What is being asked
Could you set down exactly the lines in the records below between the line holding "- Plin2 (perilipin 2)" and the line holding "- S1pr2 (sphingosine-1-phosphate receptor 2)", inclusive?

*** Opening Information given ***

Organism: Homo sapiens
Source: Enrichr library LINCS L1000 Chem Pert
Set type: genes differentially expressed after treatment with a drug or compound
Resource: https://clue.io/

Up-regulated or higher (49):
CD163, CITED2, DDIT3, DDIT4, DENND2D, DNAJB1, DNAJB2, DNAJB6, DNAJB9, EDEM1, EFEMP1, FBN2, GLUL, GRB10, H2BC8, HERPUD1, HMGCS1, HMOX1, HSP90B1, HSPA1A, HSPA4L, HSPA5, HSPA6, HSPB1, HSPH1,
JUN, LDLR, MLLT11, MYO6, NRIP1, POU4F1, PROS1, PSAP, RCBTB2, RHCG, RHOB, RND3, S100A10, SCD, SERP1, SLC24A3, STC1, SYCP2, TBC1D31, TES, TFPI, TNFAIP3, TOM1L1, TSC22D3

Down-regulated or lower (53):
ACTA2, AKIRIN1, ALCAM, ALG8, BGN, CBR3, CDH1, CDKN2A, CEACAM1, CPB1, CRIP1, CTNND1, CX3CL1, EGR3, EPCAM, FASTKD5, FCER1A, FGFR3, FXYD3, GCA, GJA1, GPX3, GYG1, HES1, HOXB2,
ID1, ID4, IDO1, IER3, IGL, JADE2, JAG1, LGALS3BP, LRRC15, LSM1, LTF, LUM, MRPL15, MRPS30, NOP16, NPY1R, NR4A3, OXA1L, POSTN, RAPGEF5, RBP1, SLPI, SPON1, TACSTD2, TCF4,
TM4SF1, TNIP1, XBP1

Gene set: LJP006 SKBR3 3H-geldanamycin-10
Gene set: 24hr cephalothin
Species: Rattus norvegicus
Database: Enrichr library TG GATES 2020
Set type: genes differentially expressed in rat or human cells and tissues after a compound
Resource: https://toxico.nibiohn.go.jp/english/

Genes (134):
- Srsf4 (serine and arginine rich splicing factor 4)
- Mfsd2a (MFSD2 lysolipid transporter A, lysophospholipid)
- Ggt5 (gamma-glutamyltransferase 5)
- Dact2 (dishevelled-binding antagonist of beta-catenin 2)
- Fkbp5 (FKBP prolyl isomerase 5)
- Zfp518a (zinc finger protein 518A)
- Ctdspl2 (CTD small phosphatase like 2)
- Usp2 (ubiquitin specific peptidase 2)
- Mpeg1 (macrophage expressed 1)
- Akr1c3l1 (aldo-keto reductase family 1 member C3-like 1)
- Pxmp4 (peroxisomal membrane protein 4)
- Slc38a2 (solute carrier family 38, member 2)
- Rasgef1b (RasGEF domain family, member 1B)
- Snrnp25 (small nuclear ribonucleoprotein U11/U12 subunit 25)
- Nedd9 (neural precursor cell expressed, developmentally down-regulated 9)
- Golt1a (golgi transport 1A)
- Dab1 (DAB adaptor protein 1)
- Rab30 (RAB30, member RAS oncogene family)
- RT1-T24-4 (RT1 class I, locus T24, gene 4)
- Zfhx4 (zinc finger homeobox 4)
- Mx2 (MX dynamin like GTPase 2)
- Zfp189 (zinc finger protein 189)
- Igf2bp3 (insulin-like growth factor 2 mRNA binding protein 3)
- Klf13 (KLF transcription factor 13)
- Opn3 (opsin 3)
- Mbnl3 (muscleblind-like splicing regulator 3)
- Ppp1r26 (protein phosphatase 1, regulatory subunit 26)
- Gpcpd1 (glycerophosphocholine phosphodiesterase 1)
- Ddit4 (DNA-damage-inducible transcript 4)
- Tnfsf13 (TNF superfamily member 13)
- Plin2 (perilipin 2)
- Lgalsl (galectin-like)
- Pstk (phosphoseryl-tRNA kinase)
- Rapgef5 (Rap guanine nucleotide exchange factor 5)
- Ca1 (carbonic anhydrase 1)
- Insig1 (insulin induced gene 1)
- Pkib (cAMP-dependent protein kinase inhibitor beta)
- Stbd1 (starch binding domain 1)
- Tgif1 (TGFB-induced factor homeobox 1)
- Supt20h (SPT20 homolog, SAGA complex component)
- Ccnd1 (cyclin D1)
- Cd14 (CD14 molecule)
- Ip6k2 (inositol hexakisphosphate kinase 2)
- Tsku (tsukushi, small leucine rich proteoglycan)
- Polg2 (DNA polymerase gamma 2, accessory subunit)
- Esm1 (endothelial cell-specific molecule 1)
- Rnf125 (ring finger protein 125)
- Itga6 (integrin subunit alpha 6)
- Zfp420 (zinc finger protein 420)
- Id2 (inhibitor of DNA binding 2)
- Klf15 (KLF transcription factor 15)
- Greb1l (GREB1 like retinoic acid receptor coactivator)
- Dimt1 (DIM1 rRNA methyltransferase and ribosome maturation factor)
- Pex5l (peroxisomal biogenesis factor 5-like)
- Slc13a4 (solute carrier family 13 member 4)
- Ppp1r14a (protein phosphatase 1, regulatory (inhibitor) subunit 14A)
- Oaf (out at first homolog)
- Miox (myo-inositol oxygenase)
- Hyal3 (hyaluronidase 3)
- Tuba4a (tubulin, alpha 4A)
- Lmo7 (LIM domain 7)
- Stac3 (SH3 and cysteine rich domain 3)
- Lgsn (lengsin, lens protein with glutamine synthetase domain)
- Pklr (pyruvate kinase L/R)
- Spring1 (SREBF pathway regulator in golgi 1)
- RT1-CE1 (RT1 class I, locus1)
- Arhgef26 (Rho guanine nucleotide exchange factor 26)
- Hspa1a (heat shock protein family A (Hsp70) member 1A)
- Nr0b2 (nuclear receptor subfamily 0, group B, member 2)
- Cstpp1 (centriolar satellite-associated tubulin polyglutamylase complex regulator 1)
- Rbm39 (RNA binding motif protein 39)
- Lbp (lipopolysaccharide binding protein)
- Irf7 (interferon regulatory factor 7)
- Cimap1b (ciliary microtubule associated protein 1B)
- Creg1 (cellular repressor of E1A-stimulated genes 1)
- Foxo3 (forkhead box O3)
- Wsb1 (WD repeat and SOCS box-containing 1)
- S1pr2 (sphingosine-1-phosphate receptor 2)
- Scd (stearoyl-CoA desaturase)
- Gck (glucokinase)
- Cdkn1a (cyclin-dependent kinase inhibitor 1A)
- Slc16a13 (solute carrier family 16, member 13)
- Slco1a4 (solute carrier organic anion transporter family, member 1a4)
- Il6r (interleukin 6 receptor)
- Nfyb (nuclear transcription factor Y subunit beta)
- Rnd3 (Rho family GTPase 3)
- Cdc42ep4 (CDC42 effector protein 4)
- Zfp618 (zinc finger protein 618)
- Ramac (RNA guanine-7 methyltransferase activating subunit)
- Dhx58 (DEXH-box helicase 58)
- Edc3 (enhancer of mRNA decapping 3)
- Pim3 (Pim-3 proto-oncogene, serine/threonine kinase)
- Lpin1 (lipin 1)
- Arl4a (ARF like GTPase 4A)
- Gstt2 (glutathione S-transferase theta 2)
- Cpt1a (carnitine palmitoyltransferase 1A)
- Brf2 (BRF2 general transcription factor 3B subunit)
- Oas1a (2'-5' oligoadenylate synthetase 1A)
- Ppm1k (protein phosphatase, Mg2+/Mn2+ dependent, 1K)
- Srxn1 (sulfiredoxin 1)
- Crem (cAMP responsive element modulator)
- Srsf5 (serine and arginine rich splicing factor 5)
- Proser2 (proline and serine rich 2)
- Mlc1 (modulator of VRAC current 1)
- Pde4b (phosphodiesterase 4B)
- Nup54 (nucleoporin 54)
- Fzd1 (frizzled class receptor 1)
- Acox2 (acyl-CoA oxidase 2)
- Mt2 (metallothionein 2)
- Gpr146 (G protein-coupled receptor 146)
- Madd (MAP-kinase activating death domain)
- Ildr2 (immunoglobulin-like domain containing receptor 2)
- Inmt (indolethylamine N-methyltransferase)
- Klf9 (KLF transcription factor 9)
- Zfp354a (zinc finger protein 354A)
- Herpud1 (homocysteine inducible ER protein with ubiquitin like domain 1)
- LOC100910558 (uncharacterized LOC100910558)
- Mx1 (MX dynamin like GTPase 1)
- Ifit3 (interferon-induced protein with tetratricopeptide repeats 3)
- Lox (lysyl oxidase)
- Tob2 (transducer of ERBB2, 2)
- Klrg1 (killer cell lectin like receptor G1)
- Serpina7 (serpin family A member 7)
- Irf2bp2 (interferon regulatory factor 2 binding protein 2)
- Cdkl4 (cyclin-dependent kinase-like 4)
- Hyls1 (HYLS1, centriolar and ciliogenesis associated)
- Tnfaip2 (TNF alpha induced protein 2)
- Srd5a1 (steroid 5 alpha-reductase 1)
- Nfe2l2 (NFE2 like bZIP transcription factor 2)
- Ablim3 (actin binding LIM protein family, member 3)
- Ddx52 (DExD-box helicase 52)
- Mid1ip1 (MID1 interacting protein 1)
- Tprn (taperin)
- Cebpb (CCAAT/enhancer binding protein beta)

*** Closing Information given ***

Response box
- Plin2 (perilipin 2)
- Lgalsl (galectin-like)
- Pstk (phosphoseryl-tRNA kinase)
- Rapgef5 (Rap guanine nucleotide exchange factor 5)
- Ca1 (carbonic anhydrase 1)
- Insig1 (insulin induced gene 1)
- Pkib (cAMP-dependent protein kinase inhibitor beta)
- Stbd1 (starch binding domain 1)
- Tgif1 (TGFB-induced factor homeobox 1)
- Supt20h (SPT20 homolog, SAGA complex component)
- Ccnd1 (cyclin D1)
- Cd14 (CD14 molecule)
- Ip6k2 (inositol hexakisphosphate kinase 2)
- Tsku (tsukushi, small leucine rich proteoglycan)
- Polg2 (DNA polymerase gamma 2, accessory subunit)
- Esm1 (endothelial cell-specific molecule 1)
- Rnf125 (ring finger protein 125)
- Itga6 (integrin subunit alpha 6)
- Zfp420 (zinc finger protein 420)
- Id2 (inhibitor of DNA binding 2)
- Klf15 (KLF transcription factor 15)
- Greb1l (GREB1 like retinoic acid receptor coactivator)
- Dimt1 (DIM1 rRNA methyltransferase and ribosome maturation factor)
- Pex5l (peroxisomal biogenesis factor 5-like)
- Slc13a4 (solute carrier family 13 member 4)
- Ppp1r14a (protein phosphatase 1, regulatory (inhibitor) subunit 14A)
- Oaf (out at first homolog)
- Miox (myo-inositol oxygenase)
- Hyal3 (hyaluronidase 3)
- Tuba4a (tubulin, alpha 4A)
- Lmo7 (LIM domain 7)
- Stac3 (SH3 and cysteine rich domain 3)
- Lgsn (lengsin, lens protein with glutamine synthetase domain)
- Pklr (pyruvate kinase L/R)
- Spring1 (SREBF pathway regulator in golgi 1)
- RT1-CE1 (RT1 class I, locus1)
- Arhgef26 (Rho guanine nucleotide exchange factor 26)
- Hspa1a (heat shock protein family A (Hsp70) member 1A)
- Nr0b2 (nuclear receptor subfamily 0, group B, member 2)
- Cstpp1 (centriolar satellite-associated tubulin polyglutamylase complex regulator 1)
- Rbm39 (RNA binding motif protein 39)
- Lbp (lipopolysaccharide binding protein)
- Irf7 (interferon regulatory factor 7)
- Cimap1b (ciliary microtubule associated protein 1B)
- Creg1 (cellular repressor of E1A-stimulated genes 1)
- Foxo3 (forkhead box O3)
- Wsb1 (WD repeat and SOCS box-containing 1)
- S1pr2 (sphingosine-1-phosphate receptor 2)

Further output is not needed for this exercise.